With the overarching goal of improving our understanding of the kinetic mechanisms by which biomolecules fold, I have here investigated 1) an unusual, and 2) an unprecedented folding reaction, the first being the anomalously accelerated folding of a small, single-domain protein, and the second being the two-state folding of a small, single-domain DNA.

The folding rates of simple, single-domain proteins are relatively insensitive to the finest details of sequence. This said, the R48F substation in chymotrypsin inhibitor 2 (CI2) is the single most accelerating substitution seen in a set of over 700 mutations in 24 single-domain proteins for which kinetic data are available. Specifically, this mutation accelerates the folding of CI2 40-fold, an acceleration that dwarfs the less than 4-fold average change in rate produced by the point substitutions in my data set. To understand the origins of this anomalous acceleration I synthesized and characterized 10 additional substitutions at this same site, and correlated charge and hydrophobicity of the substitutions to folding rate. In doing so I find that the observed acceleration arises due to two effects that independently stabilize the folding transition state of this protein: alleviation of repulsive charge-charge interactions arising due to the wild-type arginine's positively charged guanidinyl group, and the increased hydrophobicity associated with its replacement with side chains more hydrophobic than the arginine's three methylene units. Of note, a possible reason for preservation of this biophysically unfavorable wild type arginine is a functional constraint; that is, faster folding substitutions such as isoleucine seem to pay a cost in enzymatic activity in the native role of protease inhibition.
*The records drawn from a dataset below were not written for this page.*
A logical model


Species
- HSC_quiescence: symbol HSC_proliferation; levels 0-2
- HSC_migration: levels 0-1
- PMF: levels 0-1
- TPO: levels 0-1; fixed
- lTLR: levels 0-1; fixed. Because recent studies implicate Toll-like receptors (TLRs) in the pathogenesis of fibrosis, we sought to investigate the in vitro and in vivo role and mechanism of TLR4-mediated fibroblast responses in fibrogenesis.  https://www.ncbi.nlm.nih.gov/pmc/articles/PMC3538029/
- TLRs_M: symbol TLRs4_M; levels 0-1
- TGFb_MK: levels 0-1. TLR4 activation with LPS increased the suppressive effect of DF-MSCs by enhancing their TGF-β production but abrogated that of DP-MSCs by inhibiting their TGF-β production and IDO-1 expression. These contrasting effects were suggested to be correlated with the higher expression of TLR3 and TLR4 in DP-MSCs compared with DF-MSCs. Additionally, activation of TLR3 with Poly(I:C) enhanced the suppressive functions of T-MSCs against Th17 differentiation by increasing programmed death ligand-1 (PD-L1) expression (95).  https://www.ncbi.nlm.nih.gov/pmc/articles/PMC5407987/   Because recent studies imp
- ERK_M: levels 0-1
- PI3KAkt_M: levels 0-1
- NfkB_M: levels 0-1
- FoxO3a_M: levels 0-1
- GSK3B_M: levels 0-1
- ROS_M: levels 0-1
- Bcatenin_M: levels 0-1
- VCAM1_M: levels 0-1
- VLA4_H: levels 0-1
- CXCL12_M: levels 0-1. obstructing of CXCr4-CXCL12 axis leads to HSc proliferation (naumann et al., 2010)  https://www.ncbi.nlm.nih.gov/pmc/articles/PMC4827072/
- CXCR4_H: levels 0-1
- PI3KAkt_H: levels 0-2
- NfkB_H: levels 0-2
- FoxO3a_H: levels 0-1
- GSK3B_H: levels 0-1
- ROS_H: levels 0-1
- ERK_H: levels 0-1. ERK activates NfkB in HSC https://www.nature.com/articles/s41467-020-14478-8
- Bcatenin_H: levels 0-1
- TLRs_H: symbol TLRs4_H; levels 0-1
- JAK_H: levels 0-2
- STAT_H: levels 0-2
- SOCS_H: levels 0-1
- VLA4_MK: levels 0-1
- TLRs4_MK: levels 0-1
- JAK_MK: levels 0-2
- STAT_MK: levels 0-2
- SOCS_MK: levels 0-1
- PI3KAkt_MK: levels 0-2
- NfkB_H: symbol NfkB_MK; levels 0-2
- PF4_MK: levels 0-1
- IL1: levels 0-1
- IL6: levels 0-1
- GCSF: levels 0-1

Logical rules
- HSC_quiescence: level 2 if PI3KAkt_H:2; level 1 if PI3KAkt_H:1; otherwise 0
   inputs: PI3KAkt_H (regulates)
- HSC_migration: level 1 if (PI3KAkt_H and (not CXCL12_M or not CXCR4_H)) or (PI3KAkt_H and (not VCAM1_M or not VLA4_H)); otherwise 0
   inputs: CXCL12_M (inhibits), PI3KAkt_H (activates), CXCR4_H (inhibits), VLA4_H (inhibits), VCAM1_M (inhibits)
- PMF: level 1 if HSC_migration and TGFb_MK and HSC_proliferation; otherwise 0
   inputs: TGFb_MK (activates), HSC_quiescence (activates), HSC_migration (activates)
- TLRs_M: level 1 if lTLR; otherwise 0
   inputs: lTLR (activates)
- TGFb_MK: level 1 if PI3KAkt_MK:2 and TLRs4_MK; otherwise 0
   inputs: TLRs4_MK (activates), PI3KAkt_MK (regulates)
- ERK_M: level 1 if not FoxO3a_M and (ROS_M or TLRs4_M or PF4_MK); otherwise 0
   inputs: PF4_MK (activates), TLRs_M (activates), ROS_M (activates), FoxO3a_M (inhibits)
- PI3KAkt_M: level 1 if TLRs4_M or ROS_M or TGFb_MK; otherwise 0
   inputs: TGFb_MK (activates), TLRs_M (activates), ROS_M (activates)
- NfkB_M: level 1 if ROS_M or PI3KAkt_M or ERK_M or TLRs4_M; otherwise 0
   inputs: TLRs_M (activates), ROS_M (activates), PI3KAkt_M (activates), ERK_M (activates)
- FoxO3a_M: level 1 if (Bcatenin_M or ROS_M) and not PI3KAkt_M; otherwise 0
   inputs: ROS_M (activates), Bcatenin_M (activates), PI3KAkt_M (inhibits)
- GSK3B_M: level 1 if not PI3KAkt_M; otherwise 0
   inputs: PI3KAkt_M (inhibits)
- ROS_M: level 1 if IL1 or TLRs4_M or not FoxO3a_M; otherwise 0
   inputs: TLRs_M (activates), FoxO3a_M (inhibits), IL1 (activates)
- Bcatenin_M: level 1 if not GSK3B_M; otherwise 0
   inputs: GSK3B_M (inhibits)
- VCAM1_M: level 1 if not Bcatenin_M or NfkB_M or PI3KAkt_M or not TGFb_MK; otherwise 0
   inputs: TGFb_MK (inhibits), Bcatenin_M (inhibits), PI3KAkt_M (activates), NfkB_M (activates)
- VLA4_H: level 1 if VCAM1_M and CXCR4_H; otherwise 0
   inputs: CXCR4_H (activates), VCAM1_M (activates)
- CXCL12_M: level 1 if not TGFb_MK or not Bcatenin_M; otherwise 0
   inputs: TGFb_MK (inhibits), Bcatenin_M (inhibits)
- CXCR4_H: level 1 if CXCL12_M and not GCSF; otherwise 0
   inputs: CXCL12_M (activates), GCSF (inhibits)
- PI3KAkt_H: level 2 if (CXCR4_H or ROS_H or TLRs4_H or VLA4_H or TGFb_MK) and STAT_H:2; level 1 if (CXCR4_H or ROS_H or TLRs4_H or VLA4_H or TGFb_MK) and STAT_H:1; otherwise 0
   inputs: STAT_H (regulates), TGFb_MK (activates), TLRs_H (activates), ROS_H (activates), CXCR4_H (activates), VLA4_H (activates)
- NfkB_H: level 2 if PI3KAkt_H:2; level 1 if (ROS_H and not PI3KAkt_H:2) or (ERK_H and not PI3KAkt_H:2) or (TLRs4_H and not PI3KAkt_H:2); otherwise 0
   inputs: ERK_H (activates), TLRs_H (activates), PI3KAkt_H (regulates), ROS_H (activates)
- FoxO3a_H: level 1 if (Bcatenin_H or ROS_H) and not PI3KAkt_H; otherwise 0
   inputs: PI3KAkt_H (inhibits), Bcatenin_H (activates), ROS_H (activates)
- GSK3B_H: level 1 if not PI3KAkt_H:2; otherwise 0
   inputs: PI3KAkt_H (regulates)
- ROS_H: level 1 if not FoxO3a_H or IL1 or TLRs4_H; otherwise 0
   inputs: TLRs_H (activates), IL1 (activates), FoxO3a_H (inhibits)
- ERK_H: level 1 if ((CXCR4_H and PI3KAkt_H) or ROS_H or VLA4_H or PF4_MK) and not (FoxO3a_H or GSK3B_H); otherwise 0
   inputs: PF4_MK (activates), PI3KAkt_H (activates), ROS_H (activates), CXCR4_H (activates), GSK3B_H (inhibits), VLA4_H (activates), FoxO3a_H (inhibits)
- Bcatenin_H: level 1 if not GSK3B_H; otherwise 0
   inputs: GSK3B_H (inhibits)
- TLRs_H: level 1 if lTLR; otherwise 0
   inputs: lTLR (activates)
- JAK_H: level 2 if TPO and IL6 and not SOCS_H; level 1 if (IL6 and not TPO and not SOCS_H) or (TPO and not IL6 and not SOCS_H) or (not IL6 and not TPO and not SOCS_H); otherwise 0
   inputs: TPO (activates), IL6 (activates), SOCS_H (inhibits)
- STAT_H: level 2 if JAK_H:2; level 1 if JAK_H:1; otherwise 0
   inputs: JAK_H (regulates)
- SOCS_H: level 1 if STAT_H; otherwise 0
   inputs: STAT_H (activates)
- VLA4_MK: level 1 if VCAM1_M; otherwise 0
   inputs: VCAM1_M (activates)
- TLRs4_MK: level 1 if lTLR; otherwise 0
   inputs: lTLR (activates)
- JAK_MK: level 2 if TPO and IL6 and not SOCS_MK; level 1 if (IL6 and not TPO and not SOCS_MK) or (TPO and not IL6 and not SOCS_MK) or (not IL6 and not TPO and not SOCS_MK); otherwise 0
   inputs: TPO (activates), IL6 (activates), SOCS_MK (inhibits)
- STAT_MK: level 2 if JAK_MK:2; level 1 if JAK_MK:1; otherwise 0
   inputs: JAK_MK (regulates)
- SOCS_MK: level 1 if STAT_MK; otherwise 0
   inputs: STAT_MK (activates)
- PI3KAkt_MK: level 2 if STAT_MK:2; level 1 if (VLA4_MK and not STAT_MK) or (STAT_MK:1 and not VLA4_MK); level 2 if active inputs are exactly {STAT_MK (threshold 1), VLA4_MK}; otherwise 0
   inputs: STAT_MK (regulates), VLA4_MK (activates)
- NfkB_H (NfkB_MK): level 2 if TLRs4_MK and PI3KAkt_MK; level 1 if (TLRs4_MK and not PI3KAkt_MK) or (PI3KAkt_MK and not TLRs4_MK); otherwise 0
   inputs: TLRs4_MK (activates), PI3KAkt_MK (activates)
- PF4_MK: level 1 if TLRs4_MK; otherwise 0
   inputs: TLRs4_MK (activates)
- IL1: level 1 if ROS_H or ROS_M or NfkB_M or NfkB_H; otherwise 0
   inputs: ROS_M (activates), ROS_H (activates), NfkB_H (activates), NfkB_M (activates)
- IL6: level 1 if NfkB_M or NfkB_MK or NfkB_H or PF4_MK; otherwise 0
   inputs: PF4_MK (activates), NfkB_H (NfkB_MK) (activates), NfkB_H (activates), NfkB_M (activates)
- GCSF: level 1 if lTLR; otherwise 0
   inputs: lTLR (activates)

This is HSC_MSC_MK_FINAL (GINsim logical model, repository sybila/biodivine-boolean-models).



IL-1 induces the rapid activation of the latent transcription factor nuclear factor κB (NF-κB) (3, 30, 31). 

https://www.ncbi.nlm.nih.gov/pmc/articles/PMC84278/


Differential spatial expression of the chemokine CXCL4/platelet factor-4 marks the progression of fibrosis.
The absence of hematopoietic CXCL4 ameliorates the MPN phenotype and reduces stromal cell activation and BM fibrosis.

https://ashpublications.org/blood/article/136/18/2051/461599/Increased-CXCL4-expression-in-hematopoietic-cells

In parallel studies I explored more generally the characteristics governing folding of sequence-specific heteropolymers. To do so, I characterized the two-state folding kinetics of a small DNA aptamer and, in an effort to determine which aspects of two-state heteropolymer folding are "universal," compared these to the folding of a collection of similarly simple, two-state proteins. Specifically, I investigated three kinetic properties commonly measured in proteins for this novel two-state aptamer---folding rate, beta Tanford (betaT), and ϕ values---and found substantial similarities and differences between the aptamer and a typical protein of the same size and complexity. First, in a model that predicts the folding rate of proteins based solely on topology, the observed folding rate of the aptamer appears to obey this same relationship.

Second, the urea-derived beta T, which is thought to reflect the fraction of hydrophobic surface area buried in the transition state, falls slightly on the low end of the range seen for a set of 38 similarly small, single domain proteins. The salt-derived betaI, which is thought to reflect the fraction of ionic interactions formed in the native state, is, in contrast, significantly higher, suggesting that the fraction of native ionic interactions formed in the transition state is higher than hydrophobic ones. Finally, of three sites for which ϕ---a residue-specific analog of betaT, indicating fraction of native-like character around an amino acid, or in this case, nucleobase, in the transition state---could be calculated, two are >0.75 while the third, despite a large error, falls unambiguously above 0.5. That three out of three ϕ values are above 0.5 suggests perhaps a more native-like transition state than is typical of proteins, which average ∼0.3.

It thus appears that 1) the large role chain entropy plays in determining folding rates of proteins may apply to the folding of cooperative heteropolymers more generally, 2) ionic interactions may be slightly better consolidated in the folding transition states of oligonucleotides, which are highly charged, than are hydrophobic interactions, and 3) the transition state for two-state oligonucleotides may be more native-like than is typical for similarly simple, two-state proteins.